China, US Tops for Renewable Energy But LatAm, Africa Making Strides

OLYMPUS DIGITAL CAMERA
June 3, 2014 – Renewable sources account for 19 percent of global energy output with worldwide investment topping $200 billion last year.

China, the US, Brazil, Germany and Canada are the top five countries for total installed renewable power capacity with China and the US also investing the most in clean energy last year followed by Japan, UK and Germany, according to a new report by the Renewable Energy Network in collaboration with the UN Environmental Program.

However, as a percentage of GDP invested in renewable sources, Uruguay, Mauritius, Costa Rica, South Africa and Nicaragua were the top five in 2013.

China produces more than 20 percent of its energy from renewable sources while the figures for the EU28 and United States are 14.1 percent and 12.9 percent respectively.

Energy produced from coal declined by 19 percent in the US from 2008 to 2013 while Spain became the first country to produce more electricity from wind, 20.9 percent, than any other source, the report says.
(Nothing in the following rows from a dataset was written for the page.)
Source: Rummagene, which extracts columns of genes from supplementary tables. Genes are given as human symbols even where the study used another organism, and not in the table's order.

Genes (25): ACTB, CD274, CDX2, CEBPB, COL10A1, COL1A1, COL1A2, COL2A1, FOXF1, HAND2, HOXB2, HOXB5, HOXB8, IDO1, IRX3, ISL1, MEOX1, MMP13, NKX2-5, PAX3, PHOX2B, PITX1, PPARG, RUNX2, SOX9
Column: mmc1.pdf-7-Gene_name

Paper: PMC12803943
Source: Rummagene, which extracts columns of genes from supplementary tables. Genes are given as human symbols even where the study used another organism, and not in the table's order.

Genes (9): KRT15, KRT4, KRT7, KRT10, KRT3, KRT9, KRT14, KRT1, KRT5
Column: fpsyg-16-1642607.nxml-Table_2-Item

Paper: PMC12528039
Paper: PMC3439920
Source: Rummagene, which extracts columns of genes from supplementary tables. Genes are given as human symbols even where the study used another organism, and not in the table's order.

Column: supp_gks538_nar-03205-n-2011-File008.doc-1-GeneSymbol
Caption: Supplementary Data
Genes (21): PPARG, CDKN1A, CREB1, NR3C1, CDX2, MET, RPS6KB1, BIRC5, ETS1, CDK6, TGFBR2, CDC42, SLC7A5, ADAM9, SEC23A, BCL2, PTEN, SP1, CCNE1, IGF1R, RHOA

Column: supp_gks538_nar-03205-n-2011-File008.doc-2-GeneSymbol
Caption: Supplementary Data
Genes (38): GATA2, KCNQ1, ADD3, HOXA5, TRIM63, FOXO3, HAND2, CDKN1B, RHOA, ZFPM2, KLF5, PTPA, CCN2, PAK4, PTEN, HAS2, CDC42, SPRED1, PDCD4, IGF1, MEOX2, MEF2A, ACE, TBX1, CASP3, KCNJ2, VCAM1, COL1A1, PIK3R2, DLL1, KCNH2, CCND2, IRX5, GJA1, MED13, CDKN1C, HSPB6, NELFA

Column: gks538.nxml--Gene; gks538.pdf-3-Gene
Caption: a descending order. The top 20 interactions were selected as potential cancer-related key interactions (**Table 1**)  The top 20 interactions associated with miR-155STAT1SMAD1CEBPBRPS6KB1PMLFOSCSF1RBIRC3JAK2ETS1TFECRB1SMAD5SPI1TCF4PAK7RAC1FOXO3HDAC9CTSS
Genes (20): SMAD5, RB1, PML, PAK5, SPI1, SMAD1, RPS6KB1, CTSS, BIRC3, HDAC9, TCF4, JAK2, CSF1R, FOXO3, TFEC, STAT1, CEBPB, RAC1, ETS1, FOS

Column: supp_gks538_nar-03205-n-2011-File007.xls-OK-GeneSymbol
Caption: Supplementary Data
Genes (122): BCL2L1, RAB14, E2F2, LMO2, IGF1R, PDCD4, FOXO3, BACH1, CTTN, AFF1, ICAM1, ZEB2, WASF3, GNAI2, CD44, CCND2, IL6R, E2F3, RPS6KB1, HOXD10, AKT3, PRDM1, RUNX1, DNMT3B, MMP1, KCNMA1, KLF4, FSCN1, TNK2, ITGA5, BAK1, SOX2, APC, CRK, EGR1, BCL2L11, CCND1, ABL1, ITGB8, ETS1, ESR1, DLC1, PTEN, CCNE1, EZH2, E2F1, PAK1, LASP1, ZYX, PIK3R1, MKI67, EGFR, CAND1, ZEB1, DNMT1, PLCG1, CDC25A, DNMT3A, ATM, MYCN, BCL2, SHMT2, HMGA2, CASP3, SMARCA5, SOCS1, CDH1, CD46, SIX1, MYCBP, SMARCD1, PLAU, YWHAZ, RECK, EGR2, SPRY2, MAPK7, PTPN11, TIMP3, ANXA1, ROCK2, RB1, BMI1, SOD2, CDC42, IRF4, BMPR1B, RDX, PDK1, DHFR, YY1, MYB, TP53, CDKN1B, KIT, MET, PRKCA, CAV1, FOS, NOTCH1, MAPRE1, CCKBR, TP63, CDK6, FOXC1, SNX1, SMAD5, NOTCH2, NFKB1, PKM, YAP1, BCL2L2, KRAS, MCL1, PIK3R2, AKT2, DDIT4, ERBB3, TRAF6, ALCAM, PPP6C, JAK2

Denmark, Kenya and El Salvador also produce more than 20 percent of electricity from wind.

The report also says that in China, new renewable power capacity surpassed new capacity from fossil fuel and nuclear capacity for the first time.

Worldwide, nuclear power accounts for 2.6 percent of total energy produced.

The number of developing countries with policies supporting renewable energy has increased six-fold in the past eight years from 15 in 2005 to 95 this year, according to the report which will be launched at UN headquarters on Wednesday.

Despite increasing use of alternative sources, the use of fossil fuels for energy has not declined as demand for energy outpaces growth in renewable energy.

There are still some 1.2 billion people, one-fifth of the world’s population, without electricity, according to the World Bank, including about 550 million in Africa and 400 million in India.